Required work: The response must consist of the lines below from the one with "5-Hydroxyindoleacetaldehyde:NAD+ oxidoreductase |" through the one with "3-Butyn-1-al:NAD+ oxidoreductase |", exactly as they appear and with both ends kept.

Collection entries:
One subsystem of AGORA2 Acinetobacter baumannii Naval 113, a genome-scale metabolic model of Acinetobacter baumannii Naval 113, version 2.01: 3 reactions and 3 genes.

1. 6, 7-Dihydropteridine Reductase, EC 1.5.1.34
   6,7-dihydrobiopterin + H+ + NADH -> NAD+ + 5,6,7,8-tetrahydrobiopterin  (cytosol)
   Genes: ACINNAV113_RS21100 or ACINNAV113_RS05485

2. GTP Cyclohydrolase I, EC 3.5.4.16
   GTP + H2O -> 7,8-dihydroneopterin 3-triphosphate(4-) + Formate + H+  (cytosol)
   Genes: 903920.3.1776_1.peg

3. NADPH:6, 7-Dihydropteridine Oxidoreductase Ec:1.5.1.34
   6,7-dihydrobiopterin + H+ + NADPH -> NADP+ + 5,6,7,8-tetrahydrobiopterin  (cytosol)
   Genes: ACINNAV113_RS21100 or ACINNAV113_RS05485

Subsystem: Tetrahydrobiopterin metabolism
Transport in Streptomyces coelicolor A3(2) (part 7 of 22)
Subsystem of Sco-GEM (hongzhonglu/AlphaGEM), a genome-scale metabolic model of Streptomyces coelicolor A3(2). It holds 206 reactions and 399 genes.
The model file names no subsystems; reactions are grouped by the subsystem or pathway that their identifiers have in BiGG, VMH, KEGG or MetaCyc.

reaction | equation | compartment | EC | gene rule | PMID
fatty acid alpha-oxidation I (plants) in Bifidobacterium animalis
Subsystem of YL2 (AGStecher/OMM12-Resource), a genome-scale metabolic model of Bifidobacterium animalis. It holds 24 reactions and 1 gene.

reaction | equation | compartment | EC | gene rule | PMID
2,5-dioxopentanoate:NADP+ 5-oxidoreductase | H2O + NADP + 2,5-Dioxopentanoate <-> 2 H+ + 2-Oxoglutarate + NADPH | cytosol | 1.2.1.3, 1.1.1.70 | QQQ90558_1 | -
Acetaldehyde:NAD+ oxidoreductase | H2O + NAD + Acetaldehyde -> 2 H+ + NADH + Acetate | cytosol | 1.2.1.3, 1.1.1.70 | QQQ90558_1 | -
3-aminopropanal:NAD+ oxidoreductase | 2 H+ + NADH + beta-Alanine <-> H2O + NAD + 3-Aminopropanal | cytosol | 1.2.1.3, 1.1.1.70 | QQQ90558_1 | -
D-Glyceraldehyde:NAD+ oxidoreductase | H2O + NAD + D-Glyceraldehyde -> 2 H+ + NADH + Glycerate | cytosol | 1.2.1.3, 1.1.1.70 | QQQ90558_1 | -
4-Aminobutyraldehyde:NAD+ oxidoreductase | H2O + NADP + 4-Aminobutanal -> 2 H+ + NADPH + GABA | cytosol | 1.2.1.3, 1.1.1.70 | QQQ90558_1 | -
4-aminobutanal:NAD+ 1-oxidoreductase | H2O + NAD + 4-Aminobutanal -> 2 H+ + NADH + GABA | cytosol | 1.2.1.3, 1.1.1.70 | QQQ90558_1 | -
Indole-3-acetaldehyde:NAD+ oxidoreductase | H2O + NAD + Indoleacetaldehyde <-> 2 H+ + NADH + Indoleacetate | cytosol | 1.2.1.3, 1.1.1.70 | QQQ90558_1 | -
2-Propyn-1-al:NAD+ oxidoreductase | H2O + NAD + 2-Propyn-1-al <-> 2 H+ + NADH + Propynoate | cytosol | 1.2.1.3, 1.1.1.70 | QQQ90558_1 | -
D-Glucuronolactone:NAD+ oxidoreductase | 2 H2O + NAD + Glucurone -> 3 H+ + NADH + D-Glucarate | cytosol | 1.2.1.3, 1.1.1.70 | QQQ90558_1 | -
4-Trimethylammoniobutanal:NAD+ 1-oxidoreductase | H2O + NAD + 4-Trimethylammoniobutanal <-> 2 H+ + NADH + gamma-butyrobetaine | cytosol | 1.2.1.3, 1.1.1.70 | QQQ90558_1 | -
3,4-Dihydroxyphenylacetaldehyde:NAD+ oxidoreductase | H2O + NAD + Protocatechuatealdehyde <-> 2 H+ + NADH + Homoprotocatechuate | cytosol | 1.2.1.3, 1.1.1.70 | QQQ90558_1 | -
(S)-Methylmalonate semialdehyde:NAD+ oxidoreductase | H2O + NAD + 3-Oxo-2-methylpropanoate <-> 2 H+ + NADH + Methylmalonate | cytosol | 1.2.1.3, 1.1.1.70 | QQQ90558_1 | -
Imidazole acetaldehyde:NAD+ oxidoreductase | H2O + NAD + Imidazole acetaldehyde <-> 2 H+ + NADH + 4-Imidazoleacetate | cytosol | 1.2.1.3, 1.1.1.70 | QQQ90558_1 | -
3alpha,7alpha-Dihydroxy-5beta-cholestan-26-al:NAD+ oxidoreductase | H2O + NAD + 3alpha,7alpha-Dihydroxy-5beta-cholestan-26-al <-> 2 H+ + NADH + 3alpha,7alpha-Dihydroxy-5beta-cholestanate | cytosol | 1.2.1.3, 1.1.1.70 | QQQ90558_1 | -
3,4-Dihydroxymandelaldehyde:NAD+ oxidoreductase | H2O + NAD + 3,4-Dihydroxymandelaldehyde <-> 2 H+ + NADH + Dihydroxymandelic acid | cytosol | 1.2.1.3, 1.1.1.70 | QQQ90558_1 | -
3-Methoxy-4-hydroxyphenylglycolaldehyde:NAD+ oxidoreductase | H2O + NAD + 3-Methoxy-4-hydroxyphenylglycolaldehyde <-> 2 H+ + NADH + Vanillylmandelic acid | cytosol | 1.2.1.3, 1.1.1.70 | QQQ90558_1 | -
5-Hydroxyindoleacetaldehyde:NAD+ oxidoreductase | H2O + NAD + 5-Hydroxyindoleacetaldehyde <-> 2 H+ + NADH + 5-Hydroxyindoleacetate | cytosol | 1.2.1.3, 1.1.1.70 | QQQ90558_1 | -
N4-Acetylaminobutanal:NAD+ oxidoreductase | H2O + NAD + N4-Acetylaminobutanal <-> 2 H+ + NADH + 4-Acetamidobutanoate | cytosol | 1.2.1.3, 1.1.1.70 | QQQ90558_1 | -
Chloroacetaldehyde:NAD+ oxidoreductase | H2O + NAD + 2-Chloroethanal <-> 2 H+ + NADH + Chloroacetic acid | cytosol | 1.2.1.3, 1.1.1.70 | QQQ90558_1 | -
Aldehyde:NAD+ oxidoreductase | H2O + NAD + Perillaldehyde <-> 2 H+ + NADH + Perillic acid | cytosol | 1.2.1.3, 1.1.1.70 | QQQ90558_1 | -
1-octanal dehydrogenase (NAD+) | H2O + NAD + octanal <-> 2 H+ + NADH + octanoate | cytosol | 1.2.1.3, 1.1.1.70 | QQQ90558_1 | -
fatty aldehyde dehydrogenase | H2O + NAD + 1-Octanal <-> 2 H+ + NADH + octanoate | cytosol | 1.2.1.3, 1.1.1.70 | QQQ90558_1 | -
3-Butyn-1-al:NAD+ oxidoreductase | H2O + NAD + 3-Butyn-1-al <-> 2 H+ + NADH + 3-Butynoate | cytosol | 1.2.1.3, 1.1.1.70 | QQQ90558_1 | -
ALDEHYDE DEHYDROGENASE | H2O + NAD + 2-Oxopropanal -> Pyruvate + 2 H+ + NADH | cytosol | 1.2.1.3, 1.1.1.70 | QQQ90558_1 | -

==

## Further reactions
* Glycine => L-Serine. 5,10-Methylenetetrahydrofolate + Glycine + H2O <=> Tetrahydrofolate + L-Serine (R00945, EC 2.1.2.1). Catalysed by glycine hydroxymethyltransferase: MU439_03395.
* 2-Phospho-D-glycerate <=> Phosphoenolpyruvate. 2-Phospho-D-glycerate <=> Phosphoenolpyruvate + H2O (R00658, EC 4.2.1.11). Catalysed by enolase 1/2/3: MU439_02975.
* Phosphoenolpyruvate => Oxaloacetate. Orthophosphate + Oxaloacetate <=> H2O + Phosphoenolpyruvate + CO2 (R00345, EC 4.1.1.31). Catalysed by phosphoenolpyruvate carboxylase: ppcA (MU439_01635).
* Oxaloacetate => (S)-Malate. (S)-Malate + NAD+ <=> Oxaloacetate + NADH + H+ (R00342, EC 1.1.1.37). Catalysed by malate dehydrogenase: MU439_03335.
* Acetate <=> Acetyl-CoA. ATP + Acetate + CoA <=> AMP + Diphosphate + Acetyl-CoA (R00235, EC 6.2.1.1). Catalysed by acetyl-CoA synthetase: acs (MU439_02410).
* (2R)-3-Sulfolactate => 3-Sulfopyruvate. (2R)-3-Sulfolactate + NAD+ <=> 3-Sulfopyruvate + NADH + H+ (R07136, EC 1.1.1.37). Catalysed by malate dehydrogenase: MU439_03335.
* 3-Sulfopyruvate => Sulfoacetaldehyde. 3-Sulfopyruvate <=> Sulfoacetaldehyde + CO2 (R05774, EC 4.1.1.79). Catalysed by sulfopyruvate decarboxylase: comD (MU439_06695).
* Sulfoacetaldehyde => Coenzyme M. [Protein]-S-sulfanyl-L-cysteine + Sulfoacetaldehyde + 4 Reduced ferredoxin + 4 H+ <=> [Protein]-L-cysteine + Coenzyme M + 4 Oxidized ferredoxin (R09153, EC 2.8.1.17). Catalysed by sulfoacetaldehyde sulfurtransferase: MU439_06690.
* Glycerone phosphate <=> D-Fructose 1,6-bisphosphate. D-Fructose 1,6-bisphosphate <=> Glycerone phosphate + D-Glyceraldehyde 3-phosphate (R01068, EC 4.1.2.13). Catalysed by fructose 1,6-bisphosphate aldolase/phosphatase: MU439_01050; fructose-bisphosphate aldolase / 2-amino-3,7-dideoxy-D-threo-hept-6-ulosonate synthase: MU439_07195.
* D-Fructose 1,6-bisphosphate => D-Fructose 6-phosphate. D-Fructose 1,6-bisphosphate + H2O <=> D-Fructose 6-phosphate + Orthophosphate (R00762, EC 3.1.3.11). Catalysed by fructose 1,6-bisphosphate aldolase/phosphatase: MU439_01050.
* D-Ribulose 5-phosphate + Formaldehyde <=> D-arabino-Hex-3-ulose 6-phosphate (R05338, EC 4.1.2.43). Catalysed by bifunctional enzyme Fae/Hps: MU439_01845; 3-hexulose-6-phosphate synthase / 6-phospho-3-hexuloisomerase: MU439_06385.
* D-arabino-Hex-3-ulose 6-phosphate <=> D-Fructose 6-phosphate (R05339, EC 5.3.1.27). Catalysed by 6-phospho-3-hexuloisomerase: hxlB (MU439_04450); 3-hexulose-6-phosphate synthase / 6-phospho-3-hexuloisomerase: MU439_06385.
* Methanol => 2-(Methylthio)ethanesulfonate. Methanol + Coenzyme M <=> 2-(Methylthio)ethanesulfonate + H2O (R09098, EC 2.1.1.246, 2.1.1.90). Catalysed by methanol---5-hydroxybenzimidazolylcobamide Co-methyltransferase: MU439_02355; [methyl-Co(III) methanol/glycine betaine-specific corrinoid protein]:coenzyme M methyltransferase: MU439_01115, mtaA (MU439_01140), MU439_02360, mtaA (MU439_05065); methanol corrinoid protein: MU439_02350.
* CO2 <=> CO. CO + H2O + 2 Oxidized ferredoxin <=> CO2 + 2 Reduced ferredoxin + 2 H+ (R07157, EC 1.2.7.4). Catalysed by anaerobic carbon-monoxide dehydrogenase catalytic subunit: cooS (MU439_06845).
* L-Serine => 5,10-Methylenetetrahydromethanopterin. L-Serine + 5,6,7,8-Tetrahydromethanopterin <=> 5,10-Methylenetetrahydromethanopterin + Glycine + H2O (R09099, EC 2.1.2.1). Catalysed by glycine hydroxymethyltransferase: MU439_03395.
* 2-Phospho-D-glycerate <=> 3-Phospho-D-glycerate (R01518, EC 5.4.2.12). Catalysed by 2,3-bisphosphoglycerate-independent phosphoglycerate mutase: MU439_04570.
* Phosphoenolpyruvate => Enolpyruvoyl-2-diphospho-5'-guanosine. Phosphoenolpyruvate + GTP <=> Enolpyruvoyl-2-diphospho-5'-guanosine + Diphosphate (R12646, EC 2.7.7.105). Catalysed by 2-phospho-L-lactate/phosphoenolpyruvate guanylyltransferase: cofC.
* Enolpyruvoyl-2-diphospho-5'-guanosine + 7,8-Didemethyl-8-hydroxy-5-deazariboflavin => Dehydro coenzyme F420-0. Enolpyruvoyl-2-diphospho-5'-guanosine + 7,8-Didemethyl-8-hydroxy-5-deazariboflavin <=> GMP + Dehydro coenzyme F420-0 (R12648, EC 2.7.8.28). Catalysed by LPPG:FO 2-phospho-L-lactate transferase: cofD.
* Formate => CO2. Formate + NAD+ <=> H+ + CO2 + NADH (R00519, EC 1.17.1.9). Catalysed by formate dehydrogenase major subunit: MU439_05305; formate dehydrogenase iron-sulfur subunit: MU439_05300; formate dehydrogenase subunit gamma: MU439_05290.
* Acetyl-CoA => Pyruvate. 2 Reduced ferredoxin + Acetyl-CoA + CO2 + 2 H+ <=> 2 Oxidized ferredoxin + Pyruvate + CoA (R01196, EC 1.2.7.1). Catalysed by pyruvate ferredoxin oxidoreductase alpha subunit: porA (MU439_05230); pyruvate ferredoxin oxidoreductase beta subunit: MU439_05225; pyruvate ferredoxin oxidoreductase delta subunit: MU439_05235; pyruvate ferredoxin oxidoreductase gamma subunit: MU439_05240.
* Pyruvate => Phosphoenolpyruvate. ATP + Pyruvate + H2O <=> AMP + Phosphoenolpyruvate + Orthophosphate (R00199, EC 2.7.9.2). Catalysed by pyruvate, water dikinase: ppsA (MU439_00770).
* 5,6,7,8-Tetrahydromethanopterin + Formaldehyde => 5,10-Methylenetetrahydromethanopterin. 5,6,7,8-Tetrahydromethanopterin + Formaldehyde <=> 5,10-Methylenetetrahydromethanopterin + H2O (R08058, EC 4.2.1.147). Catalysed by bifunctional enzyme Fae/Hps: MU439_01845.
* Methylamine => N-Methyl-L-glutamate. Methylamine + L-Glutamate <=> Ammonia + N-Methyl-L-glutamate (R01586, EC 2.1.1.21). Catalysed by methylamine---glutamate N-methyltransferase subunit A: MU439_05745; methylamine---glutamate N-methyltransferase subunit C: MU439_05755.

Task result:
5-Hydroxyindoleacetaldehyde:NAD+ oxidoreductase | H2O + NAD + 5-Hydroxyindoleacetaldehyde <-> 2 H+ + NADH + 5-Hydroxyindoleacetate | cytosol | 1.2.1.3, 1.1.1.70 | QQQ90558_1 | -
N4-Acetylaminobutanal:NAD+ oxidoreductase | H2O + NAD + N4-Acetylaminobutanal <-> 2 H+ + NADH + 4-Acetamidobutanoate | cytosol | 1.2.1.3, 1.1.1.70 | QQQ90558_1 | -
Chloroacetaldehyde:NAD+ oxidoreductase | H2O + NAD + 2-Chloroethanal <-> 2 H+ + NADH + Chloroacetic acid | cytosol | 1.2.1.3, 1.1.1.70 | QQQ90558_1 | -
Aldehyde:NAD+ oxidoreductase | H2O + NAD + Perillaldehyde <-> 2 H+ + NADH + Perillic acid | cytosol | 1.2.1.3, 1.1.1.70 | QQQ90558_1 | -
1-octanal dehydrogenase (NAD+) | H2O + NAD + octanal <-> 2 H+ + NADH + octanoate | cytosol | 1.2.1.3, 1.1.1.70 | QQQ90558_1 | -
fatty aldehyde dehydrogenase | H2O + NAD + 1-Octanal <-> 2 H+ + NADH + octanoate | cytosol | 1.2.1.3, 1.1.1.70 | QQQ90558_1 | -
3-Butyn-1-al:NAD+ oxidoreductase | H2O + NAD + 3-Butyn-1-al <-> 2 H+ + NADH + 3-Butynoate | cytosol | 1.2.1.3, 1.1.1.70 | QQQ90558_1 | -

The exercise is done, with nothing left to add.